Fingerprints of light

Human colour vision comes from the brain comparing the signals it receives from three types of light-detecting cone cell. Each one is sensitive to a different but overlapping range of wavelengths. At shorter, bluer wavelengths, the S cone is most responsive, whereas the M, or medium, cone is activated most by greenish light. The L cone is moresensitive than the others to longer-wavelength red light. Every colour that humans can see comes to the brain as a characteristic level of activation of these three cell types, analogous to a fingerprint or set of coordinates.

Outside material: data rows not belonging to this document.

# (-)-alpha-Terpineol <=> 1,8-Cineole
KEGG reaction R06422

[Equation]
(-)-alpha-Terpineol <=> 1,8-Cineole

[Compounds]
1,8-Cineole (C09844, C10H18O)
(-)-alpha-Terpineol (C11393, C10H18O)

[Substrate-product pairs]
1,8-Cineole / (-)-alpha-Terpineol (RC01512)

[Pathways]
Monoterpenoid biosynthesis (map00902)
Biosynthesis of secondary metabolites (map01110)

[Enzymes]
1,8-cineole synthase (EC 4.2.3.108)

[Orthologs]
1,8-cineole synthase (TPS-Cin, K07385): Arabidopsis TPS-CIN

[Comment]
following after R06421
Pathway figure: Cytosolic DNA-Sensing cGAS-STING Pathway in Liver Diseases
Paper: The Cytosolic DNA-Sensing cGAS-STING Pathway in Liver Diseases. Zhilei Wang, et al. Front Cell Dev Biol. 2021;9:717610. PMC8353273, F1
Possible Homo sapiens genes, matched automatically to the figure's text: IRF3, CGAS, TBK1

Caption: cGAS-STING signaling activation. DNA from microbial pathogens, damaged nuclei, or mitochondria binds and activates cGAS, and catalyzes the synthesis of cGAMP. cGAMP functions as a second messenger and binds to the ER-membrane adaptor STING and induces a conformational change that presumably results in the activation of STING. STING traffics from the ER to an ER-Golgi intermediate compartment and the Golgi apparatus, and then activates TBK1. TBK1 phosphorylates the transcription factor IRF3. STING also activates NF-kB, which enters the nucleus, where it functions together with IRF3 to induce the expression of type I IFNs and many other genes that mediate immune and inflammatory responses.
Drug group: Alimemazine
KEGG drug group DG01101

[Class]
* Anti-allergic agent
* DG01557  Histamine receptor antagonist
* DG01482  Histamine receptor H1 antagonist

[Members]
* D07125  Alimemazine (INN); Trimeprazine (BAN)
* D02245  Trimeprazine tartrate (USP); Alimemazine tartrate (JP19)  <JP>

[Comment]
* ATC code: R06AD01
Candidate Homo sapiens genes, from OCR of the figure and alias matching: MAPK1, AKT2, NFKB1, RELA, REL, RELB, MAPK3, AKT3, TGFB3, MAPK8, AKT1, NFKB2, TGFB2, SMAD2, MAPK10, TGFB1, MAPK9

Caption: A signalling model for the induction of non-targeted responses in the out of field lung tissues after lower abdomen irradiation. Lower abdomen irradiation induces TGF-β ligands and receptors in non-targeted lung tissues but not released forms in the blood. TGF-β in stromal regions binds to its corresponding receptors on bronchial epithelial cells and activates a range of signalling pathways involving ERK, JNK, AKT, NFκB and Smad2, which lead to the upregulation of COX-2 in non-targeted lung tissues. COX-2 further induces prostaglandin production, oxidative DNA damage and mutagenesis in the non-targeted lung tissues.
Paper: Radiation-induced non-targeted response in vivo: role of the TGFβ-TGFBR1-COX-2 signalling pathway. Y Chai, et al. Br J Cancer. 2013 Mar 19;108(5):1106-1112. PMC3619070, F6
Pathway figure: Non-targeted responses in the out of field lung tissues after lower abdomen irradiation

Because the M cone is in the middle of the spectrum, light activating it always activates neighbouring S or L cones, as well. Ng and his colleagues wondered whether, if the M cone was stimulated by itself, it would create a new colour.

The team first mapped the retinas of each trial participant, marking the position and type of each cell, using a technique developed by co-authors based at the University of Washington in Seattle2. This allowed them to track each person’s eye movements and train laser light on individual cone cells.

They then stimulated just the M cones with microdoses of laser light. To test what the participants were seeing, the team asked them to match the colour they perceived with examples of light of a single wavelength. There was no match — the olo colour seemed to be more intense than even the most vibrant blue-green colour possible in normal vision. Participants had to ‘wash out’ the olo colour by adding white light to make it match the closest natural colour, says Ng.